In the records below, find the line containing "- CYCS (100053958): cytochrome c [K08738]" and the line containing "- CSNK1E (100055155): casein"; please repeat exactly the lines from one to the other, both included, and nothing more.

BEGIN DATA SHOWN

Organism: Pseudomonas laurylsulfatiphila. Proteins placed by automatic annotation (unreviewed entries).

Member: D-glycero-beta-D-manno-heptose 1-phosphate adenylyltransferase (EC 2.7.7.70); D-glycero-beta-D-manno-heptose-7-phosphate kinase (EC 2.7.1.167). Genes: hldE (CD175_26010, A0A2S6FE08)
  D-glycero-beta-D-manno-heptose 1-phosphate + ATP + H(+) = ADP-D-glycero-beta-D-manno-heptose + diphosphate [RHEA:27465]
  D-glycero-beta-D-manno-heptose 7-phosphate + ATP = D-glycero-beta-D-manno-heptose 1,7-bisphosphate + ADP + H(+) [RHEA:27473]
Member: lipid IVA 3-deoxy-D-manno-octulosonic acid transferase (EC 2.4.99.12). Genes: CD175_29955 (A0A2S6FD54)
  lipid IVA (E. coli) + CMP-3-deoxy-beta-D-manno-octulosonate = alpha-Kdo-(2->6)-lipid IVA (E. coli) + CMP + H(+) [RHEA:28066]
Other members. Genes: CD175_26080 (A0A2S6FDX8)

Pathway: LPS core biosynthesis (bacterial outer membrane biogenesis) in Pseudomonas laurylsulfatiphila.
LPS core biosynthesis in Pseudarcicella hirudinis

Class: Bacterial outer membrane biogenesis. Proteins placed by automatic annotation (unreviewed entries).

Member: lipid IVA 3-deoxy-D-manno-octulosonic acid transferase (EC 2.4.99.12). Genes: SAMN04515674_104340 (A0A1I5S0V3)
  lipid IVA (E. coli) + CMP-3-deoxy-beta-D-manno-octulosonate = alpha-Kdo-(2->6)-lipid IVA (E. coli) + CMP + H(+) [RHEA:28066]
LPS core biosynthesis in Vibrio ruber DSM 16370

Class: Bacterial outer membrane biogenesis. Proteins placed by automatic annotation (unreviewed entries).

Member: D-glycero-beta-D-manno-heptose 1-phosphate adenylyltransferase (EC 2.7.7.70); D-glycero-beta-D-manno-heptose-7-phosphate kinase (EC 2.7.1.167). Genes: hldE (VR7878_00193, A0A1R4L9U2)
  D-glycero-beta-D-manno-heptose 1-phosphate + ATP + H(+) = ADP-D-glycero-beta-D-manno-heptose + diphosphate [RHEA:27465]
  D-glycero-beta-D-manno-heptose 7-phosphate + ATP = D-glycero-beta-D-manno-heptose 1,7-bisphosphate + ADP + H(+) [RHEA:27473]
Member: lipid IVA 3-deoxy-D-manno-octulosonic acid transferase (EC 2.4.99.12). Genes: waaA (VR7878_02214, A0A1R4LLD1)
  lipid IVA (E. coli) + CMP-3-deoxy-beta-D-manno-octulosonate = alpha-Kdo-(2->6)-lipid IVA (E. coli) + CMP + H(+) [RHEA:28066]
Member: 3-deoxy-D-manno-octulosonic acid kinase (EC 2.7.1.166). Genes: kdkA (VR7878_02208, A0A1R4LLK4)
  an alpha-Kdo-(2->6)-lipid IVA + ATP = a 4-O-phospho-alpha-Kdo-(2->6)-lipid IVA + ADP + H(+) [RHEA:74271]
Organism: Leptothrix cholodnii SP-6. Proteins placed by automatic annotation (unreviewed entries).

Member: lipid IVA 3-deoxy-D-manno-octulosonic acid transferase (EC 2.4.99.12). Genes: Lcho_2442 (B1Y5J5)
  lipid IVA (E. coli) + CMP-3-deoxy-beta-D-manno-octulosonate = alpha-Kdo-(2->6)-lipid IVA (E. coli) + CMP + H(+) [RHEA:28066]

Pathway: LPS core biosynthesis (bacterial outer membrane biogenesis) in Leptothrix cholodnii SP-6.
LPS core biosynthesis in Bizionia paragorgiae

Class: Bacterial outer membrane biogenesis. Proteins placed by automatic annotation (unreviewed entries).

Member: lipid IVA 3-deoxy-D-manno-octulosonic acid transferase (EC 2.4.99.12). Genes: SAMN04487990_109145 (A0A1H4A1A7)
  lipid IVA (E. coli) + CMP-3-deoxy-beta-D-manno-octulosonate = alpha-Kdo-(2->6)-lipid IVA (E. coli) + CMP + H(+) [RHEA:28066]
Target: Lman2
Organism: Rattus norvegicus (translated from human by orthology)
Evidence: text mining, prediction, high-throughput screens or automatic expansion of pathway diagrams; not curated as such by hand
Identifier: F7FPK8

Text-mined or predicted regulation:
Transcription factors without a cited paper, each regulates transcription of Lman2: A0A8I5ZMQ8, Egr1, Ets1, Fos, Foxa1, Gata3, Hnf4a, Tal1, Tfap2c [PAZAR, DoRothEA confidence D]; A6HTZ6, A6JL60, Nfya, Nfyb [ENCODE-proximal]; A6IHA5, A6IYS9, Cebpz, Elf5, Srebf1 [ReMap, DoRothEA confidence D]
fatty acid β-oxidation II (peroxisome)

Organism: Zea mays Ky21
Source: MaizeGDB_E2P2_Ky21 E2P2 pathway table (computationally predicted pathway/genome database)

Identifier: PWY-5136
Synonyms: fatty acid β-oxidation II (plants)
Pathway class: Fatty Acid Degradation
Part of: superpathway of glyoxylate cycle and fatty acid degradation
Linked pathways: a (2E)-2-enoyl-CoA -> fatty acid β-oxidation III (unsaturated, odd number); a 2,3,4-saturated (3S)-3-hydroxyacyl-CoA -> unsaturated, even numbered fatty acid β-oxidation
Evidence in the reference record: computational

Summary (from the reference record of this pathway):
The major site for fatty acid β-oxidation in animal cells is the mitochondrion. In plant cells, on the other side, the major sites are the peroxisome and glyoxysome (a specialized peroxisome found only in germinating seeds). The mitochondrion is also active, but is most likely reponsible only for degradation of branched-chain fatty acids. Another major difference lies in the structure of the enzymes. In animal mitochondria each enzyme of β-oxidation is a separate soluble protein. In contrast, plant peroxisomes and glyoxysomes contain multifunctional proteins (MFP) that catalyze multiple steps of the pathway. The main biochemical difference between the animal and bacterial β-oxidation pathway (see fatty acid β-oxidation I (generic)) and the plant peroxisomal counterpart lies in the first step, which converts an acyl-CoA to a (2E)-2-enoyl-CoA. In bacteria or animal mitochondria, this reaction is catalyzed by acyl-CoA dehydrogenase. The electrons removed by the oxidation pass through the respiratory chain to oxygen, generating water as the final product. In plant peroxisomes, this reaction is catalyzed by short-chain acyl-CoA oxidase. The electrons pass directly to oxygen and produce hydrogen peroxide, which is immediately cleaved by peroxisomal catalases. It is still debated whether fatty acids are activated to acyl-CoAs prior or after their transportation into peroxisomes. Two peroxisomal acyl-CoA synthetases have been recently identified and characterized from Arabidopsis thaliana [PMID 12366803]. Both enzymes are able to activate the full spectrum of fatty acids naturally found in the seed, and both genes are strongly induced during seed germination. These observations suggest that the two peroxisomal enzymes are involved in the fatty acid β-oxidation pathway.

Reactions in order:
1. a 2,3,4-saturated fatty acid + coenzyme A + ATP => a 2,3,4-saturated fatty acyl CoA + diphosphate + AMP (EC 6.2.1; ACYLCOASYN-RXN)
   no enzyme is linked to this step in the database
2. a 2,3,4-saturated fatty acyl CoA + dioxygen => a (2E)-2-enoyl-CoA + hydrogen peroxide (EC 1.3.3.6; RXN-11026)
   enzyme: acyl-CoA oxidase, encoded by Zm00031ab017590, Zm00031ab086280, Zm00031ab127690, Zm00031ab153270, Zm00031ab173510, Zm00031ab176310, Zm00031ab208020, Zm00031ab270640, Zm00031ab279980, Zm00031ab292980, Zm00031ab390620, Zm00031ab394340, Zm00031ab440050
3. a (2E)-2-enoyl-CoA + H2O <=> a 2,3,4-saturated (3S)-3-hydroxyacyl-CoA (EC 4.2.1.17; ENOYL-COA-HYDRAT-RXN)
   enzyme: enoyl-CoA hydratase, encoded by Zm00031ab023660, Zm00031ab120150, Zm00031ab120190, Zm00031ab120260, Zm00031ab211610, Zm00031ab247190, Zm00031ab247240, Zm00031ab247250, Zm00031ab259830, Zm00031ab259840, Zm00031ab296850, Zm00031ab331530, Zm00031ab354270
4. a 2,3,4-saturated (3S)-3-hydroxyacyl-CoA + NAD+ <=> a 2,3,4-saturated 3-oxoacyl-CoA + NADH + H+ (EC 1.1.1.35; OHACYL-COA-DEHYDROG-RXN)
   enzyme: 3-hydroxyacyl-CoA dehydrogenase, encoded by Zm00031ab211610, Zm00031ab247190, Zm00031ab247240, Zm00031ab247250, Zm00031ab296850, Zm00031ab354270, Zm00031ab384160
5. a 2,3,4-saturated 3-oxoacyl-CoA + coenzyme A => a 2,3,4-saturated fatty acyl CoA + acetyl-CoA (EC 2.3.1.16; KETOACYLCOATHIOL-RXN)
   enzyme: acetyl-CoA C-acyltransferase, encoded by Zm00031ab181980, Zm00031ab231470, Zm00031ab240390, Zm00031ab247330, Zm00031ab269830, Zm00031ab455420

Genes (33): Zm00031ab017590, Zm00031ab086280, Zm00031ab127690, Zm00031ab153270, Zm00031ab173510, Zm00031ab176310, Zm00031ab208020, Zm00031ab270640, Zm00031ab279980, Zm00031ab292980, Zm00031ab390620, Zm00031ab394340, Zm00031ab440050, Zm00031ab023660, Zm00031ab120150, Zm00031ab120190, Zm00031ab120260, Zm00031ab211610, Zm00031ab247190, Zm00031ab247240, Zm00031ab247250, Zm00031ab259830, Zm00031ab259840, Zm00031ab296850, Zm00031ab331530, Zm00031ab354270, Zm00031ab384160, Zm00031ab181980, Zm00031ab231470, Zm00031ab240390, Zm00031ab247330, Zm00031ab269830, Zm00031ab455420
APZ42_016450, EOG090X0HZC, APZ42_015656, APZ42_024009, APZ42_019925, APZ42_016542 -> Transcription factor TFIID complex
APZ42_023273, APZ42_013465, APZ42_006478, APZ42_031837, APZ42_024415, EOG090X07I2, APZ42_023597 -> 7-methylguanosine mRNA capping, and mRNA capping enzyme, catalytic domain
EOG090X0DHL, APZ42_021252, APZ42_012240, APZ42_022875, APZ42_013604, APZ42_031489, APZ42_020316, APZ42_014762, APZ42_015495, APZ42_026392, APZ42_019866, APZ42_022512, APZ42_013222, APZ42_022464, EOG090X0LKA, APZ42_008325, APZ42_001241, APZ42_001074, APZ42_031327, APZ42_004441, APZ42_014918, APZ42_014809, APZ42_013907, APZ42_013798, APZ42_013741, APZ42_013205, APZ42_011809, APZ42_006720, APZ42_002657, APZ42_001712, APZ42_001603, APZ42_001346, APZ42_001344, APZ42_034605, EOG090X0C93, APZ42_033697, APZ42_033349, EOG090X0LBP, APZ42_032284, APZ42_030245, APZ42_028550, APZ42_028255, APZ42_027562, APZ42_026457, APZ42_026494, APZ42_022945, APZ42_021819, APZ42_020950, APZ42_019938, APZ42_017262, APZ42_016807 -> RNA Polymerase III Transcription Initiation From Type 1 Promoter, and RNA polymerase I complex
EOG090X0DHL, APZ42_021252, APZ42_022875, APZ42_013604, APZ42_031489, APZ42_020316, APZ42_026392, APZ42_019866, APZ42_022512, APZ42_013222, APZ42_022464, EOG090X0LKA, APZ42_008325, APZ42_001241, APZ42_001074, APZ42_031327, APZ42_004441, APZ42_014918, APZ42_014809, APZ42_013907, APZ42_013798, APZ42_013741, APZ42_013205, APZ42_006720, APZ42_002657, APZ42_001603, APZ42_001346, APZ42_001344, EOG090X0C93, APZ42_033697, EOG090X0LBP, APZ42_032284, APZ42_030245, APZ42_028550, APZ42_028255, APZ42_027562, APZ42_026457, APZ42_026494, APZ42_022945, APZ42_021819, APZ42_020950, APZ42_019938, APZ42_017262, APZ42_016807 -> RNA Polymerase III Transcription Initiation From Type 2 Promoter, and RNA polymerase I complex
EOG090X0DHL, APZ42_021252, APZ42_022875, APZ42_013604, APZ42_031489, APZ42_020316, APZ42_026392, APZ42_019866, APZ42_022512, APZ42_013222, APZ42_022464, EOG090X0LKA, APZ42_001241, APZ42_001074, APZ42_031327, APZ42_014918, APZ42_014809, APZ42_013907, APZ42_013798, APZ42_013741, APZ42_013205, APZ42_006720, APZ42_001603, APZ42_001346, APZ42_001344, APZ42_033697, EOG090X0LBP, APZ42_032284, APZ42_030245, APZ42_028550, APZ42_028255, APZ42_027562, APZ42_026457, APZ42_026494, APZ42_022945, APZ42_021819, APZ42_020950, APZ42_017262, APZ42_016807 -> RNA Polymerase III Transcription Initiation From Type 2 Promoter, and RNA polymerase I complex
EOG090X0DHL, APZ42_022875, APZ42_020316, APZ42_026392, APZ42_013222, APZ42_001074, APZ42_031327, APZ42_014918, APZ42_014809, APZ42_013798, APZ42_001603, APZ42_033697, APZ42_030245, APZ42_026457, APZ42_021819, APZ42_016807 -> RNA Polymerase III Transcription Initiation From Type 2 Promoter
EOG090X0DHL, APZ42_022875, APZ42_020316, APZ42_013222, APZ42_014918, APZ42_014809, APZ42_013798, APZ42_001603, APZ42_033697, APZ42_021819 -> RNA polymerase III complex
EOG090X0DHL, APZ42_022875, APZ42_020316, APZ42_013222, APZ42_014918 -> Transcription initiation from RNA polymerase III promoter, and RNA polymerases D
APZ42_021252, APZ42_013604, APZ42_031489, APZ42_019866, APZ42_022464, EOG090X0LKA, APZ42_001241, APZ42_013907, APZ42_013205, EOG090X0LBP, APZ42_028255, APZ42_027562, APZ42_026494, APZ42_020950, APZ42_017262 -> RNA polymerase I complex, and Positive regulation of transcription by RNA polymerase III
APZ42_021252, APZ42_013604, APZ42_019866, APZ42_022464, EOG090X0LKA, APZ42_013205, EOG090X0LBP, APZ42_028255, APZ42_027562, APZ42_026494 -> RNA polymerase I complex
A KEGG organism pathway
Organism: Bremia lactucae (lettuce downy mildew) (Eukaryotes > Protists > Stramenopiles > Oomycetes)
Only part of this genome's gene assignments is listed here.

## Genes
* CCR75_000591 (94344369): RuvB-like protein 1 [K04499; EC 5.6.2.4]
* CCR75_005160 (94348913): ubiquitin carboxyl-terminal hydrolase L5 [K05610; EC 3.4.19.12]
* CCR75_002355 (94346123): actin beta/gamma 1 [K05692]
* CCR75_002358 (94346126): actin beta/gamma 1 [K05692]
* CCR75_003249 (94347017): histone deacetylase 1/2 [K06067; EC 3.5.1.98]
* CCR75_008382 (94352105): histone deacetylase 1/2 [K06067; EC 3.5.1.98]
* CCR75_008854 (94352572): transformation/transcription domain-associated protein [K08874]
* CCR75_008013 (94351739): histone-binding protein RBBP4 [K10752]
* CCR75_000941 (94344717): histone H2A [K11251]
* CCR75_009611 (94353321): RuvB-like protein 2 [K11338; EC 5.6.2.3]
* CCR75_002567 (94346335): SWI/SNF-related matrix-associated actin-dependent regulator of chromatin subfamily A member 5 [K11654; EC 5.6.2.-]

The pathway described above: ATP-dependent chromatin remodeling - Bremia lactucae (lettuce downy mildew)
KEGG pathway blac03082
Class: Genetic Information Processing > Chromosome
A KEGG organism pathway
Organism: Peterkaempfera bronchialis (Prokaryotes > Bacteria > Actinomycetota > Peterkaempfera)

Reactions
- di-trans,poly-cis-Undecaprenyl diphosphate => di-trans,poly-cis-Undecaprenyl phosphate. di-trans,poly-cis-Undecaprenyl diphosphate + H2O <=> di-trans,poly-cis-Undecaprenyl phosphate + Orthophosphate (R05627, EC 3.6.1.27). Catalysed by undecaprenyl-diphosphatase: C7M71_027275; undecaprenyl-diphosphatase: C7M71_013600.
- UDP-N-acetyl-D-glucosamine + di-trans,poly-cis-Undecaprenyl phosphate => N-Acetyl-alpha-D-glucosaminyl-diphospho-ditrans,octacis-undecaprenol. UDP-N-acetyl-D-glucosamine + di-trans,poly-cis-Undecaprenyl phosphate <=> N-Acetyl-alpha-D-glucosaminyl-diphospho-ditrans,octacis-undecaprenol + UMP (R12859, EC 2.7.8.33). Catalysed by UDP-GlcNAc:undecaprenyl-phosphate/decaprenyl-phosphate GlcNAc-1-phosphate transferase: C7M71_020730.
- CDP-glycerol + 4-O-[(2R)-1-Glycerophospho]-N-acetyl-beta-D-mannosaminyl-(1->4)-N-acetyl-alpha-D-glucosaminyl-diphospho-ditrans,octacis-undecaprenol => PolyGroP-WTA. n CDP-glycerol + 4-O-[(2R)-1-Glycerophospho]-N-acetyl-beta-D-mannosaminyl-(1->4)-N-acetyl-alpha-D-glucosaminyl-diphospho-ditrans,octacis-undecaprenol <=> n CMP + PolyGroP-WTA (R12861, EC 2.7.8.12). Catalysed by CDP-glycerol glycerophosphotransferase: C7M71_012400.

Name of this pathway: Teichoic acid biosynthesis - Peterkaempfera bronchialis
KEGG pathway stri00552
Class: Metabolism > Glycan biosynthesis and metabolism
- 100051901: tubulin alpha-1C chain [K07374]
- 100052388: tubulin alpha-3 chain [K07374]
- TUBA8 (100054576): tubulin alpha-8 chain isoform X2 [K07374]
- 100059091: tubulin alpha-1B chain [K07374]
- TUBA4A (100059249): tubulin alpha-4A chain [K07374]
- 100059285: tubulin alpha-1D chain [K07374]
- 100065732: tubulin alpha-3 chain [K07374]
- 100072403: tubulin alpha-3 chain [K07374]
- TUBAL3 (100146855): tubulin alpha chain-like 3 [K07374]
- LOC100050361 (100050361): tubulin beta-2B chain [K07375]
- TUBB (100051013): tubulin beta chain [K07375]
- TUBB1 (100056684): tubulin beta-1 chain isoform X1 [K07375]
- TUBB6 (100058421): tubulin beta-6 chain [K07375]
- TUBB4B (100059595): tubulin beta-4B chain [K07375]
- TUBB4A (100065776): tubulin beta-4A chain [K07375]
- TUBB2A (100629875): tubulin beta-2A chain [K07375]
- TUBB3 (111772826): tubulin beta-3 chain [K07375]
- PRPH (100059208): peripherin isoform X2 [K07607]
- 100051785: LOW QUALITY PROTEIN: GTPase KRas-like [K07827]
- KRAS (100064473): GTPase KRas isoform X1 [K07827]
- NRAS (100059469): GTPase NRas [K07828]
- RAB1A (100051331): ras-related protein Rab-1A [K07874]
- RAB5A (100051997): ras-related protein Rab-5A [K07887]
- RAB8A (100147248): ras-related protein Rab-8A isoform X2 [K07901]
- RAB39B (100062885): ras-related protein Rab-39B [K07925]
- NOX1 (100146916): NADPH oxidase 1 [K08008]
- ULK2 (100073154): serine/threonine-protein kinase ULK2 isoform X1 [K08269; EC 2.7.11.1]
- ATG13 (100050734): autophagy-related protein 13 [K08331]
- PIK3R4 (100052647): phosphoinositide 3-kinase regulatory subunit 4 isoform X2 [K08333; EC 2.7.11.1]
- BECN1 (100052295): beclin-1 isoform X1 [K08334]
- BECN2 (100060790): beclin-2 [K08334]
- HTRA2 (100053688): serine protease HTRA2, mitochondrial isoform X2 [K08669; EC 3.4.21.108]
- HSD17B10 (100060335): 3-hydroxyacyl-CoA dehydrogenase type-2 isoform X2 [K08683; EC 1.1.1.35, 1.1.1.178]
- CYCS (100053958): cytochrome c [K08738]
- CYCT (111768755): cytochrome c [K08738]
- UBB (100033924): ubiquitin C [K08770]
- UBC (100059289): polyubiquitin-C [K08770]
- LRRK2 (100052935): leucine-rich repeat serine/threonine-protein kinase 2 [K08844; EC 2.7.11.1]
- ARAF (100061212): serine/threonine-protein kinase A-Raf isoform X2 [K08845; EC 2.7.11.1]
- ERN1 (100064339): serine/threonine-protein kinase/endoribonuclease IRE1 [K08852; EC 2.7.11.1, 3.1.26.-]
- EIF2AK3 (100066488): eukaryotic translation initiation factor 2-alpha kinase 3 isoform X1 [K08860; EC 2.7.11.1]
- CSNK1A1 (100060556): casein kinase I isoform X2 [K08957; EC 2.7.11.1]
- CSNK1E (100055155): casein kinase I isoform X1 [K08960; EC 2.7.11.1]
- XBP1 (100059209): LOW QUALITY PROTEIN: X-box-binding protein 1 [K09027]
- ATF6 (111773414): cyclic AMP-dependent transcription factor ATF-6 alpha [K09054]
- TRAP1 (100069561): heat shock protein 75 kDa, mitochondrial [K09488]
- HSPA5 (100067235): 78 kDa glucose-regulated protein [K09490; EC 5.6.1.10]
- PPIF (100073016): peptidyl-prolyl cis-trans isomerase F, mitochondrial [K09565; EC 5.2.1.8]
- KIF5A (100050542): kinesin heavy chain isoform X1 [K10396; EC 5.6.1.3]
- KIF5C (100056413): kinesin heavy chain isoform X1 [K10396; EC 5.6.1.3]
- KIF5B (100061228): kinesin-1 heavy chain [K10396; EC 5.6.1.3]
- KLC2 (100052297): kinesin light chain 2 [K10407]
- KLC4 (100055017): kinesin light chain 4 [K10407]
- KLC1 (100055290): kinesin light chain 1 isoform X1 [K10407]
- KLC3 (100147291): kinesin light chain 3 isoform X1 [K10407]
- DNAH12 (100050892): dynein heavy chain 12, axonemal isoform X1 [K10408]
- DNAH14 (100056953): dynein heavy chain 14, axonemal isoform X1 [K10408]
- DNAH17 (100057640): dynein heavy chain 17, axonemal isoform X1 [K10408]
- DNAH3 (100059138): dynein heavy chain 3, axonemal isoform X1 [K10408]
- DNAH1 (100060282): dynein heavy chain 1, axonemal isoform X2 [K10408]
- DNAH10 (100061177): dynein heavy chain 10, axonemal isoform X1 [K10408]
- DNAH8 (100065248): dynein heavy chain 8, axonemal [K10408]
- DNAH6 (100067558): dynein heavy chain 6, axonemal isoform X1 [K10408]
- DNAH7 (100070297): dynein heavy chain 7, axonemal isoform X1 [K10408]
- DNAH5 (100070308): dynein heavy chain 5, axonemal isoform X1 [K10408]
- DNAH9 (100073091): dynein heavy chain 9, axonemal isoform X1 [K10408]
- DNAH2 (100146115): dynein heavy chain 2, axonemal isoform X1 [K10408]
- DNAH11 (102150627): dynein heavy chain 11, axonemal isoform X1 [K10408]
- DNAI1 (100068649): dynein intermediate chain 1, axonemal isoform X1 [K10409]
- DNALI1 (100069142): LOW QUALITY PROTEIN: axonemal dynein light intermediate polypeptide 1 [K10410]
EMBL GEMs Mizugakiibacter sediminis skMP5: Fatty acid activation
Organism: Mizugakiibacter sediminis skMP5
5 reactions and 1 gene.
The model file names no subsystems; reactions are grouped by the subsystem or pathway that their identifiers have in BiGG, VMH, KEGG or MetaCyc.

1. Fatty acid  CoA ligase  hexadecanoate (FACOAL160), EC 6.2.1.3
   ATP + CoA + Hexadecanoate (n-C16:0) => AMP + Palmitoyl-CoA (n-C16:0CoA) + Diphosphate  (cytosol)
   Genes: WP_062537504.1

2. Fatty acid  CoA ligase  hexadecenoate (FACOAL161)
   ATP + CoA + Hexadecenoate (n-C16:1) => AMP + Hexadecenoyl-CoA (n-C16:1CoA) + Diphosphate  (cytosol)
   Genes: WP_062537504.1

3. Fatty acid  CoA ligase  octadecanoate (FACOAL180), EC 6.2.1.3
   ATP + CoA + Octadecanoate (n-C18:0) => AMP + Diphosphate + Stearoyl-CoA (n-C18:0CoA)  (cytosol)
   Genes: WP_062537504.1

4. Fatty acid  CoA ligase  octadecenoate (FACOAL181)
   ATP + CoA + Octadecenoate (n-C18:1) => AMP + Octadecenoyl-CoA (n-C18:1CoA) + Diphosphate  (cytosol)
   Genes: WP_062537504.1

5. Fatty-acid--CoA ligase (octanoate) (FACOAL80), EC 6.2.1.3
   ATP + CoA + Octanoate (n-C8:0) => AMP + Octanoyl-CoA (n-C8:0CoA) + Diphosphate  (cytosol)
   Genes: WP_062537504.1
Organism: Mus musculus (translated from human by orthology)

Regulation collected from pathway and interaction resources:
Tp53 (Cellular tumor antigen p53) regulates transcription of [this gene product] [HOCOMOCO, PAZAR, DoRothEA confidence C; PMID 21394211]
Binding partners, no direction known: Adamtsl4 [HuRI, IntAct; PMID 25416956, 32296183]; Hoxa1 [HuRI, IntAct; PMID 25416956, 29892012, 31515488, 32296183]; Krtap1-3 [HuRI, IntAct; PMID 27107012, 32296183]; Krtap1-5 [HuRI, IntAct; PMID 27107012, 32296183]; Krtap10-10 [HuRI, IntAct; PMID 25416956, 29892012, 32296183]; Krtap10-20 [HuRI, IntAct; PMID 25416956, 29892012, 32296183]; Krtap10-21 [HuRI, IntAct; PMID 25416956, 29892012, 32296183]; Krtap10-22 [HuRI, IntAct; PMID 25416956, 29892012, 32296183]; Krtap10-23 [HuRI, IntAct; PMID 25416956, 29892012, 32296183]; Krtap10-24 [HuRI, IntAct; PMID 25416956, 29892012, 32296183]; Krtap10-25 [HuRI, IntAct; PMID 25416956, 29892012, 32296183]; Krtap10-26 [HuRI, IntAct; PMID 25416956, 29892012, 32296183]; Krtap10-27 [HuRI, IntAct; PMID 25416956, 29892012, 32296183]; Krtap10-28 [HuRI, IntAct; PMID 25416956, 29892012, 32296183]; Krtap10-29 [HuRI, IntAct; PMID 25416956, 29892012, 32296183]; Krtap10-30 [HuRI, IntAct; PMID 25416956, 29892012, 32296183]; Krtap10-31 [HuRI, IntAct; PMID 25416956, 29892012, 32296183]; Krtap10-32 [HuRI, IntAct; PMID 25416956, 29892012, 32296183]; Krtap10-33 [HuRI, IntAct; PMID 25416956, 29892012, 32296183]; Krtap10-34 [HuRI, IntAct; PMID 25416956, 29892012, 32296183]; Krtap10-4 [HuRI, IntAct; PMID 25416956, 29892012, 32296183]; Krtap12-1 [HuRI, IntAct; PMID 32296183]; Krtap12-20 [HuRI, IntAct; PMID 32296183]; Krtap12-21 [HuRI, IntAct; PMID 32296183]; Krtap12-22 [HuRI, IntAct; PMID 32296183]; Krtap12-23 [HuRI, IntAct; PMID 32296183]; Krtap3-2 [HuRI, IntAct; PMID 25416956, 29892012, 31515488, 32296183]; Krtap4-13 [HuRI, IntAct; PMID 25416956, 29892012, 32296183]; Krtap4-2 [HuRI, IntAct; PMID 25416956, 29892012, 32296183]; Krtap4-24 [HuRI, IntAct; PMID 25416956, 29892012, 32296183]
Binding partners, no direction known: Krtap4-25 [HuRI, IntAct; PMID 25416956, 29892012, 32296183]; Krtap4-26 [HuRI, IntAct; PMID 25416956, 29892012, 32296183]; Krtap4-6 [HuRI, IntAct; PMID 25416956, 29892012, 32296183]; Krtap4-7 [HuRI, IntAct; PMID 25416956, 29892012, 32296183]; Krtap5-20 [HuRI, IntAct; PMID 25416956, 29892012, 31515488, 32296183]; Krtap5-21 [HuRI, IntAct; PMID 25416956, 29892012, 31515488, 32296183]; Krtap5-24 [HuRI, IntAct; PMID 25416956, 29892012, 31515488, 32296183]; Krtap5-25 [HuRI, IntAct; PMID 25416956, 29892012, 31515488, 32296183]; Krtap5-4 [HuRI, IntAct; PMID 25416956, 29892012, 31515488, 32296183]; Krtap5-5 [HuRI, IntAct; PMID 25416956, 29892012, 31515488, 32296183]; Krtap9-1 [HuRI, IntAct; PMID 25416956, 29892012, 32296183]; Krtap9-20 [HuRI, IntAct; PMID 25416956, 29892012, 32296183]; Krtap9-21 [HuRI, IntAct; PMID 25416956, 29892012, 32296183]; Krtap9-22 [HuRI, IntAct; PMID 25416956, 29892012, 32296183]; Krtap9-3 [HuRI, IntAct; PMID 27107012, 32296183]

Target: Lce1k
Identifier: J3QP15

END DATA SHOWN

**RESPONSE AREA:**
- CYCS (100053958): cytochrome c [K08738]
- CYCT (111768755): cytochrome c [K08738]
- UBB (100033924): ubiquitin C [K08770]
- UBC (100059289): polyubiquitin-C [K08770]
- LRRK2 (100052935): leucine-rich repeat serine/threonine-protein kinase 2 [K08844; EC 2.7.11.1]
- ARAF (100061212): serine/threonine-protein kinase A-Raf isoform X2 [K08845; EC 2.7.11.1]
- ERN1 (100064339): serine/threonine-protein kinase/endoribonuclease IRE1 [K08852; EC 2.7.11.1, 3.1.26.-]
- EIF2AK3 (100066488): eukaryotic translation initiation factor 2-alpha kinase 3 isoform X1 [K08860; EC 2.7.11.1]
- CSNK1A1 (100060556): casein kinase I isoform X2 [K08957; EC 2.7.11.1]
- CSNK1E (100055155): casein kinase I isoform X1 [K08960; EC 2.7.11.1]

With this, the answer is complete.